Now that you've worked out how to save money, the question is... where do you put it?

If you pay your money into a bank, building society or credit union, they’ll pay you interest on it – see it as a reward for allowing them to have use of your money.

Every bank, building society or credit union has a range of different savings products, and each of them pays different interest rates so it's best to shop around to find the best one.

The two most common savings products are ISAs and savings accounts.

 

ISA (Individual Savings Account)

These are very popular as they are a tax-free way of saving or investing. You don’t have to pay Income Tax or Capital Gains Tax on money saved or invested within an ISA. On many other savings products, you would pay tax on the income you earn. And you might be liable for Capital Gains Tax on any profits from your investments.

You can currently save up to £20,000 in the curren tax year.

You can save in cash, invest in stocks and shares, or a mixture of the two.

 

Savings Accounts

Nearly all banks and building societies offer savings accounts that pay some interest, and they all have slightly different features. 

There are usually no limits on how much you can save in these each year.

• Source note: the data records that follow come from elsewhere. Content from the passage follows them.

SRR22360815_bin.4 (ParkinsonLab/Chicken_microbiome): glyoxylate assimilation
Organism: an organism or community that the file does not name
3 reactions and 1 gene.

reaction | equation | compartment | EC | gene rule | PMID
Acetyl-CoA carbon-dioxide ligase | Acetyl-CoA + carboxybiotin → Malonyl-CoA + BIOT | cytosol | 2.1.3.15 | - | -
biotin-carboxyl-carrier-protein:carbon-dioxide ligase (ADP-forming) | ATP + H2CO3 + Holo-[carboxylase] → Phosphate + H+ + ADP + Carboxybiotin-carboxyl-carrier protein | cytosol | 6.3.4.14 | k141_49352_2655_3980 | -
Acetyl-CoA:carbon-dioxide ligase (ADP-forming) | Acetyl-CoA + Carboxybiotin-carboxyl-carrier protein → Malonyl-CoA + Holo-[carboxylase] | cytosol | 2.1.3.15 | - | -
Reductive citrate cycle (Arnon-Buchanan cycle) (module M00173, partly present):
1. Acetyl-CoA <=> Pyruvate. 2 Reduced ferredoxin + Acetyl-CoA + CO2 + 2 H+ <=> 2 Oxidized ferredoxin + Pyruvate + CoA (R01196, EC 1.2.7.1, 1.2.7.11). Catalysed by pyruvate ferredoxin oxidoreductase alpha subunit: porA (B2M23_03555), porA (B2M23_04445); pyruvate ferredoxin oxidoreductase beta subunit: B2M23_03560, B2M23_04450; pyruvate ferredoxin oxidoreductase delta subunit: B2M23_03550, B2M23_04440; pyruvate ferredoxin oxidoreductase gamma subunit: B2M23_03545, B2M23_04435; 2-oxoglutarate/2-oxoacid ferredoxin oxidoreductase subunit alpha: B2M23_09115, B2M23_11700; 2-oxoglutarate/2-oxoacid ferredoxin oxidoreductase subunit beta: B2M23_09120, B2M23_11695; pyruvate-ferredoxin/flavodoxin oxidoreductase: B2M23_14820. Alternatively: Pyruvate + CoA + Oxidized flavodoxin <=> Acetyl-CoA + CO2 + Reduced flavodoxin (R10866, EC 1.2.8.1). Catalysed by pyruvate-ferredoxin/flavodoxin oxidoreductase: B2M23_14820.
2. Pyruvate <=> Phosphoenolpyruvate. ATP + Pyruvate + Orthophosphate <=> AMP + Phosphoenolpyruvate + Diphosphate (R00206, EC 2.7.9.1). Catalysed by pyruvate, orthophosphate dikinase: B2M23_15665.
3. Phosphoenolpyruvate <=> Oxaloacetate. Reaction R00345. No gene of this genome is placed on this step.
* Alternative to steps 2-3: Pyruvate <=> Oxaloacetate. ATP + Pyruvate + HCO3- <=> ADP + Orthophosphate + Oxaloacetate (R00344, EC 6.4.1.1). Catalysed by pyruvate carboxylase: B2M23_00300.
4. Oxaloacetate <=> (S)-Malate. Reaction R00342. No gene of this genome is placed on this step.
5. (S)-Malate <=> Fumarate. (S)-Malate <=> Fumarate + H2O (R01082, EC 4.2.1.2). Catalysed by fumarate hydratase subunit alpha: B2M23_15600; fumarate hydratase subunit beta: B2M23_15605.
6. Fumarate <=> Succinate. Reaction R02164 or R00402. No gene of this genome is placed on this step.
7. Succinate <=> Succinyl-CoA. Reaction R00405. No gene of this genome is placed on this step.
8. Succinyl-CoA <=> 2-Oxoglutarate. 2 Reduced ferredoxin + Succinyl-CoA + CO2 + 2 H+ <=> 2 Oxidized ferredoxin + 2-Oxoglutarate + CoA (R01197, EC 1.2.7.11, 1.2.7.3). Catalysed by 2-oxoglutarate/2-oxoacid ferredoxin oxidoreductase subunit alpha: B2M23_09115, B2M23_11700; 2-oxoglutarate/2-oxoacid ferredoxin oxidoreductase subunit beta: B2M23_09120, B2M23_11695; 2-oxoglutarate ferredoxin oxidoreductase subunit delta: B2M23_09110; 2-oxoglutarate ferredoxin oxidoreductase subunit gamma: B2M23_09125.
9. 2-Oxoglutarate <=> Isocitrate. Reaction R00267. No gene of this genome is placed on this step.
10. Isocitrate <=> cis-Aconitate. Isocitrate <=> cis-Aconitate + H2O (R01900, EC 4.2.1.3). Catalysed by aconitate hydratase: B2M23_07205.
11. cis-Aconitate <=> Citrate. Citrate <=> cis-Aconitate + H2O (R01325, EC 4.2.1.3). Catalysed by aconitate hydratase: B2M23_07205.
12. Citrate <=> (3S)-Citryl-CoA. Reaction R01322. No gene of this genome is placed on this step.
13. (3S)-Citryl-CoA <=> Oxaloacetate + Acetyl-CoA. Reaction R00354. No gene of this genome is placed on this step.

And often, the more money you put in, the higher the interest rate you get.

If you’ve used up your saving allowance on your ISA, you might want to open a savings account for any extra money you can save.

 

There are lots of things to look out for in a savings account to make sure it meets your needs. These include:

- the amount of interest paid

- how quickly you can take out your money if you need to

- the minimum amount of money you have to put in (either to open the account, or each month).